Una forma de examinar el desempeño de la protección social en los países de la región consiste en analizar el esfuerzo -en términos tributarios y de inversión pública social- junto con los logros en materia de cobertura. Como se aprecia en la tabla 2, en América Latina subsisten brechas evidentes en la provisión de bienestar: en promedio, solamente el 38% de la población ocupada tiene cobertura en pensiones y 52 % en salud, mientras que en los países de brechas severas de bienestar esas proporciones apenas llegan a 18 y 25 %, respectivamente. Incluso en el caso de los países de brechas modestas de bienestar, la cobertura de la seguridad social no es universal, de modo que urge la búsqueda de alternativas para mejorar las respuestas estatales en este ámbito.

Las tendencias entre 2000 y 2012 de los tres indicadores de esfuerzos presentados en la tabla 2 son positivas para los tres grupos de países: los ingresos tributarios y la inversión pública social, tanto como proporción del PIB como en términos absolutos, aumentaron.

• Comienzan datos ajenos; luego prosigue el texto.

De Novo Triacylglycerol Biosynthesis TG(i-22:0/16:0/16:0) (SMP0104248, PW105288)

Organism: Mus musculus
Category: Metabolic
Propagated by homology from PW042633

Description
A triglyceride (TG, triacylglycerol, TAG, or triacylglyceride) is an ester derived from glycerol and three fatty acids. Triglycerides are the main constituents of body fat in humans and other animals, as well as vegetable fat. They are also present in the blood to enable the bidirectional transference of adipose fat and blood glucose from the liver, and are a major component of human skin oils (Wikipedia). De novo biosynthesis of triglycerides is also known as the phosphatidic acid pathway, and it is mainly associated with the liver and adipose tissue. All membrane-localized enzymes are coloured dark green in the image. First, dihydroxyacetone phosphate (or glycerone phosphate) from glycolysis is used by the cytosolic enzyme glycerol-3-phosphate dehydrogenase [NAD(+)] to synthesize sn-glycerol 3-phosphate. Second, the mitochondrial outer membrane enzyme glycerol-3-phosphate acyltransferase esterifies an acyl-group to the sn-1 position of sn-glycerol 3-phosphate to form 1-acyl-sn-glycerol 3-phosphate (lysophosphatidic acid or LPA). The next three steps are localized to the endoplasmic reticulum membrane. The enzyme 1-acyl-sn-glycerol-3-phosphate acyltransferase converts LPA into phosphatidic acid (1,2-diacyl-sn-glycerol 3-phosphate) by esterifying an acyl-group to the sn-2 position of the glycerol backbone. Next, magnesium-dependent phosphatidate phosphatase catalyzes the conversion of phosphatidic acid into diacylglycerol. Last, the enzyme diacylglycerol O-acyltransferase synthesizes triacylglycerol from diacylglycerol and a fatty acyl-CoA.

Proteins
Diacylglycerol O-acyltransferase 1 (Dgat1, Q9Z2A7); Glycerol-3-phosphate acyltransferase 1, mitochondrial (Gpam, Q61586); Phosphatidate phosphatase LPIN1 (Lpin1, Q91ZP3); 1-acyl-sn-glycerol-3-phosphate acyltransferase beta (Agpat2, Q8K3K7); Glycerol-3-phosphate dehydrogenase [NAD(+)], cytoplasmic (Gpd1, P13707)

Metabolites
Coenzyme A; DG(i-22:0/16:0/0:0); Dihydroxyacetone phosphate; Glycerol 3-phosphate; Hydrogen Ion; Isodocosanoyl-CoA; LPA(i-22:0/0:0); NAD; NADH; PA(i-22:0/16:0); Palmityl-CoA; Phosphate; TG(i-22:0/16:0/16:0); Water

Steps
1. NADH + Dihydroxyacetone phosphate + Hydrogen Ion => NAD + Glycerol 3-phosphate; catalyst: Glycerol-3-phosphate dehydrogenase [NAD(+)], cytoplasmic (Gpd1)
2. Isodocosanoyl-CoA + Glycerol 3-phosphate => Coenzyme A + LPA(i-22:0/0:0); catalyst: Glycerol-3-phosphate acyltransferase 1, mitochondrial (Gpam)
3. Transport: LPA(i-22:0/0:0) [Mitochondrial Outer Membrane] => LPA(i-22:0/0:0) [Endoplasmic Reticulum Membrane]
4. LPA(i-22:0/0:0) + Palmityl-CoA => Coenzyme A + PA(i-22:0/16:0); catalyst: 1-acyl-sn-glycerol-3-phosphate acyltransferase beta (Agpat2)
5. Water + PA(i-22:0/16:0) => DG(i-22:0/16:0/0:0) + Phosphate; catalyst: Phosphatidate phosphatase LPIN1 (Lpin1)
6. DG(i-22:0/16:0/0:0) + Palmityl-CoA => Coenzyme A + TG(i-22:0/16:0/16:0); catalyst: Diacylglycerol O-acyltransferase 1 (Dgat1)

Linked pathways
Glycolysis via Dihydroxyacetone phosphate

References
PMID 8944226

Los ingresos tributarios y la inversión social en términos de porcentajes del PIB crecieron un 21,3 %, mientras que -gracias al crecimiento del PIB - el aumento real de la inversión social en dólares por habitante fue muy superior (68,1 %).

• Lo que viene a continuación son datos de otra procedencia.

# alpha-Linolenic acid metabolism - Mycobacteroides abscessus subsp. massiliense GO 06
KEGG pathway mmv00592
Organism: Mycobacteroides abscessus subsp. massiliense GO 06 (Prokaryotes > Bacteria > Actinomycetota > Mycobacteroides)
Class: Metabolism > Lipid metabolism

## Reactions
  OPC8-CoA => trans-2-Enoyl-OPC8-CoA. OPC8-CoA + FAD <=> trans-2-Enoyl-OPC8-CoA + FADH2 (R07888, EC 1.3.3.6). Catalysed by acyl-CoA oxidase: MYCMA_05880.
  3-Oxo-OPC8-CoA => OPC6-CoA. OPC6-CoA + Acetyl-CoA <=> CoA + 3-Oxo-OPC8-CoA (R07891, EC 2.3.1.16). Catalysed by acetyl-CoA acyltransferase: MYCMA_0309, MYCMA_0318, MYCMA_0532, MYCMA_0962, MYCMA_13235, MYCMA_1903.
  OPC6-CoA => trans-2-Enoyl-OPC6-CoA. OPC6-CoA + FAD <=> trans-2-Enoyl-OPC6-CoA + FADH2 (R07892, EC 1.3.3.6). Catalysed by acyl-CoA oxidase: MYCMA_05880.
  3-Oxo-OPC6-CoA => OPC4-CoA. OPC4-CoA + Acetyl-CoA <=> CoA + 3-Oxo-OPC6-CoA (R07895, EC 2.3.1.16). Catalysed by acetyl-CoA acyltransferase: MYCMA_0309, MYCMA_0318, MYCMA_0532, MYCMA_0962, MYCMA_13235, MYCMA_1903.
  OPC4-CoA => trans-2-Enoyl-OPC4-CoA. OPC4-CoA + FAD <=> trans-2-Enoyl-OPC4-CoA + FADH2 (R07896, EC 1.3.3.6). Catalysed by acyl-CoA oxidase: MYCMA_05880.
  3-Oxo-OPC4-CoA => (+)-7-Isojasmonic acid CoA. (+)-7-Isojasmonic acid CoA + Acetyl-CoA <=> CoA + 3-Oxo-OPC4-CoA (R07899, EC 2.3.1.16). Catalysed by acetyl-CoA acyltransferase: MYCMA_0309, MYCMA_0318, MYCMA_0532, MYCMA_0962, MYCMA_13235, MYCMA_1903.
AGORA 1.03 Staphylococcus equorum subsp. equorum Mu2: Methionine and cysteine metabolism
Organism: Staphylococcus equorum subsp. equorum Mu2
26 reactions and 26 genes.

1. homoserine O-trans-acetylase, EC 2.3.1.31
   Acetyl-CoA + L-homoserine <-> O-Acetyl-L-homoserine + CoA  (cytosol)
   Genes: 1159488.5.peg.1135

2. O-acetylhomoserine (thiol)-lyase, EC 2.5.1.49
   O-Acetyl-L-homoserine + Hydrogen sulfide -> acetate + H+ + L-homocysteine  (cytosol)
   Genes: 1159488.5.peg.706

3. O-Acetyl-L-homoserine acetate-lyase
   O-Acetyl-L-homoserine + Reduced thioredoxin + thiosulfate(2-) <-> acetate + H+ + L-homocysteine + Sulfite + Oxidized thioredoxin  (cytosol)
   Genes: 1159488.5.peg.706

4. cysteine synthase (Thiosulfate)
   O-Acetyl-L-serine + Reduced thioredoxin + thiosulfate(2-) <-> acetate + L-cysteine + H+ + Sulfite + Oxidized thioredoxin  (cytosol)
   Genes: 1159488.5.peg.2750

5. Cysteine Desulfhydrase, EC 4.4.1.1, 4.4.1.28, 4.4.1.8
   L-cysteine + H2O -> Hydrogen sulfide + Ammonium + pyruvate  (cytosol)
   Genes: g.24945.CDS.20 or g.24945.CDS.1085

6. cysteine synthase, EC 2.5.1.47, 2.5.1.65
   O-Acetyl-L-serine + Hydrogen sulfide -> acetate + L-cysteine + H+  (cytosol)
   Genes: 1159488.5.peg.2750

7. O-Acetyl-L-homoserine succinate-lyase (adding cysteine), EC 2.5.1.48
   O-Acetyl-L-homoserine + L-cysteine -> acetate + L-cystathionine + H+  (cytosol)
   Genes: 1159488.5.peg.1208

8. Cystathionine G-Lyase, EC 4.4.1.1
   L-cystathionine + H2O -> 2-Oxobutanoate + L-cysteine + Ammonium  (cytosol)
   Genes: g.24945.CDS.20

9. O-succinylhomoserine lyase (elimination), reversible, EC 2.5.1.48, 4.2.99.9, 4.3.1
   H2O + O-Succinyl-L-homoserine <-> 2-Oxobutanoate + H+ + Ammonium + Succinate  (cytosol)
   Genes: g.24945.CDS.1724

10. O-succinylhomoserine lyase reversible
   L-cysteine + O-Succinyl-L-homoserine <-> L-cystathionine + H+ + Succinate  (cytosol)
   Genes: 1159488.5.peg.1208

11. cystathionine b-lyase, EC 4.4.1.8
   L-cystathionine + H2O -> L-homocysteine + Ammonium + pyruvate  (cytosol)
   Genes: 1159488.5.peg.1207

12. Cystathionine Beta-Synthase, EC 4.2.1.22
   L-homocysteine + L-serine -> L-cystathionine + H2O  (cytosol)
   Genes: 1159488.5.peg.705

13. homocysteine S-methyltransferase, EC 2.1.1, 2.1.1.10
   S-Adenosyl-L-methionine + L-homocysteine -> S-Adenosyl-L-homocysteine + H+ + L-methionine  (cytosol)
   Genes: 1159488.5.peg.1049

14. Methyltransferase
   5 Methyltetrahydropteroyltri L glutamate + S-Adenosyl-L-homocysteine + H+ <-> S-Adenosyl-L-methionine + Tetrahydropteroyltri L glutamate  (cytosol)
   Genes: g.24945.CDS.1408

15. S-adenosylhomocysteine nucleosidase reversible, EC 3.2.2.9
   S-Adenosyl-L-homocysteine + H2O <-> Adenine + S-Ribosyl-L-homocysteine  (cytosol)
   Genes: g.24945.CDS.2311 and g.24945.CDS.2311

16. S-ribosylhomocysteine cleavage enzyme, EC 4.4.1.21
   S-Ribosyl-L-homocysteine -> 4,5-dihydroxy-2,3-pentanedione + L-homocysteine  (cytosol)
   Genes: g.24945.CDS.485

17. Homocysteine Methyltransferase, EC 2.1.1.10
   L-homocysteine + S-Methyl-L-methionine -> H+ + 2 L-methionine  (cytosol)
   Genes: g.24945.CDS.1198

18. Methionine Adenosyltransferase, EC 2.5.1.6
   ATP + H2O + L-methionine -> S-Adenosyl-L-methionine + phosphate + Diphosphate  (cytosol)
   Genes: g.24945.CDS.2727

19. 5 methyltetrahydropteroyltriglutamate homocysteine S methyltransferase
   5 Methyltetrahydropteroyltri L glutamate + L-homocysteine -> L-methionine + Tetrahydropteroyltri L glutamate  (cytosol)
   Genes: 1159488.5.peg.1205

20. O-succinylhomoserine lyase (H2S), irreversible, EC 2.5.1.-, 2.5.1.48
   Hydrogen sulfide + O-Succinyl-L-homoserine -> H+ + L-homocysteine + Succinate  (cytosol)
   Genes: 1159488.5.peg.1208

21. sulfite reductase (NADPH2), EC 1.8.1.2
   3 H2O + Hydrogen sulfide + 3 NADP+ <-> 5 H+ + 3 NADPH + Sulfite  (cytosol)
   Genes: g.24945.CDS.1693 and (g.24945.CDS.1082 or g.24945.CDS.1888)

22. 3-Mercaptolactate:NAD+ Oxidoreductase
   3-Mercaptolactate + NAD+ <-> H+ + 3-mercaptopyruvate + NADH  (cytosol)
   Genes: g.24945.CDS.376 or g.24945.CDS.2496

23. 3-Mercaptopyruvate Sulfurtransferase, EC 2.8.1.2
   hydrogen cyanide + 3-mercaptopyruvate -> H+ + pyruvate + thiocyanate  (cytosol)
   Genes: g.24945.CDS.997

24. RE3009C
   Phosphoadenosine phosphosulfate + Reduced thioredoxin -> 2 H+ + adenosine 3,5-bismonophosphate(4-) + Sulfite + Oxidized thioredoxin  (cytosol)
   Genes: g.24945.CDS.1890 and g.24945.CDS.1890

25. Serine acetyltransferase (EC 2.3.1.30)
   Acetyl-CoA + L-serine -> O-Acetyl-L-serine + CoA  (cytosol)
   Genes: 1159488.5.peg.12

26. L-Serine Ammonia-Lyase Ec:4.3.1.17
   L-serine -> Ammonium + pyruvate  (cytosol)
   Genes: g.24945.CDS.2853 and g.24945.CDS.2746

En relación con los indicadores de cobertura, se puede apreciar que las diferencias en cobertura de pensiones y salud son muy grandes entre los países de brechas modestas, moderadas y severas. Alrededor del año 2000, las diferencias entre el grupo de brechas modestas y el de brechas severas eran de 58 puntos porcentuales en cobertura de pensiones entre la población mayor de 65 años, y 48 y 60 puntos porcentuales en afiliación de los ocupados a sistemas de pensiones y salud, respectivamente. Dichas diferencias se mantuvieron -o hasta aumentaron- a lo largo de la década porque los avances fueron más decididos en los países de brechas modestas de bienestar. En estos últimos, entre los años 2000 y 2012, la cobertura de pensiones entre la población mayor de 65 años se incrementó del 71,5 a 75,7 %, y los ocupados afiliados a un sistema de pensiones pasaron de 58,1 a 67,1 %. En materia de cobertura de salud, en el año 2000 el 79,1 % de los ocupados de los países de brechas modestas estaban cubiertos por algún tipo de seguro de salud, mientras que dicho indicador no superaba el 30,5 y el 20,7% entre los países de brechas moderadas y severas, respectivamente. Al 2012, el progreso más significativo en materia de seguros de salud entre los ocupados fue entre los países de brechas moderadas, quienes lograron doblar la cobertura. Este avance se sumó a importantes logros en materia de pensiones, lo que contribuye a aumentar la diferencia con los países de brechas severas pero sin disminuir la distancia respecto a los países con brechas modestas de bienestar (Cecchini y Vargas, 2015).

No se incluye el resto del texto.